═════ SUPPLIED MATERIAL ═════

Copper transport via ABC system | H2O [cytosol_0] + ATP [cytosol_0] + Cu2+ [extracellular_0] => ADP [cytosol_0] + Phosphate [cytosol_0] + Cu2+ [cytosol_0] + H+ [cytosol_0] | several | - | fig|525898.7.peg.812 | -
Copper transporting ATPase | H2O [cytosol_0] + ATP [cytosol_0] + Cu2+ [cytosol_0] => ADP [cytosol_0] + Phosphate [cytosol_0] + Cu2+ [extracellular_0] + H+ [cytosol_0] | several | 3.6.3.-, 3.6.3.4, 3.A.3.-.- | fig|525898.7.peg.812 | -
Mg2 importing ATPase | H2O [cytosol_0] + ATP [cytosol_0] + Mg [extracellular_0] => ADP [cytosol_0] + Phosphate [cytosol_0] + H+ [cytosol_0] + Mg [cytosol_0] | several | 3.6.3.2, 7.2.2.m | unknown gene | -
magnesium transport in/out via permease (no H+) | Mg [cytosol_0] <=> Mg [extracellular_0] | several | 1.A.35.-.- | (fig|525898.7.peg.1289) or (fig|525898.7.peg.1611) | -
EX_pro_L_e | L-Proline [cytosol_0] <=> L-Proline [extracellular_0] | several | - | fig|525898.7.peg.314 | -
L-proline transport in via proton symport | H+ [extracellular_0] + L-Proline [extracellular_0] <=> H+ [cytosol_0] + L-Proline [cytosol_0] | several | - | fig|525898.7.peg.314 | -

Genes: fig|525898.7.peg.454, fig|525898.7.peg.1889, fig|525898.7.peg.1756, fig|525898.7.peg.1890, fig|525898.7.peg.1321, fig|525898.7.peg.1884, fig|525898.7.peg.364, fig|525898.7.peg.365, fig|525898.7.peg.812, fig|525898.7.peg.1924, fig|525898.7.peg.1872, fig|525898.7.peg.1085, fig|525898.7.peg.2029, fig|525898.7.peg.484, fig|525898.7.peg.480, fig|525898.7.peg.1513, fig|525898.7.peg.482, fig|525898.7.peg.483, fig|525898.7.peg.481, fig|525898.7.peg.1516, fig|525898.7.peg.1605, fig|525898.7.peg.1995, fig|525898.7.peg.1575, fig|525898.7.peg.1576, fig|525898.7.peg.1880, fig|525898.7.peg.1878, fig|525898.7.peg.1879, fig|525898.7.peg.1881, fig|525898.7.peg.1757, fig|525898.7.peg.753, fig|525898.7.peg.1853, fig|525898.7.peg.121, fig|525898.7.peg.133, fig|525898.7.peg.818, fig|525898.7.peg.820, fig|525898.7.peg.147, fig|525898.7.peg.153, fig|525898.7.peg.144, fig|525898.7.peg.152, fig|525898.7.peg.151, fig|525898.7.peg.154, fig|525898.7.peg.149, fig|525898.7.peg.141, fig|525898.7.peg.148, fig|525898.7.peg.150, fig|525898.7.peg.145, fig|525898.7.peg.142, fig|525898.7.peg.143, fig|525898.7.peg.697, fig|525898.7.peg.1294, fig|525898.7.peg.1550, fig|525898.7.peg.560, fig|525898.7.peg.314, fig|525898.7.peg.1411, fig|525898.7.peg.737, fig|525898.7.peg.1289, fig|525898.7.peg.1611, fig|525898.7.peg.2108, fig|525898.7.peg.1468, fig|525898.7.peg.740, fig|525898.7.peg.738, fig|525898.7.peg.739, fig|525898.7.peg.1913, fig|525898.7.peg.1707, fig|525898.7.peg.1154, fig|525898.7.peg.1485, fig|525898.7.peg.646, fig|525898.7.peg.1486, fig|525898.7.peg.647, fig|525898.7.peg.2276, fig|525898.7.peg.1774

Subsystem: Transport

═════

For the lines above, output exactly those from the line containing "EX_pro_L_e | L-Proline" through the line containing "L-proline transport in", and skip the others.

EX_pro_L_e | L-Proline [cytosol_0] <=> L-Proline [extracellular_0] | several | - | fig|525898.7.peg.314 | -
L-proline transport in via proton symport | H+ [extracellular_0] + L-Proline [extracellular_0] <=> H+ [cytosol_0] + L-Proline [cytosol_0] | several | - | fig|525898.7.peg.314 | -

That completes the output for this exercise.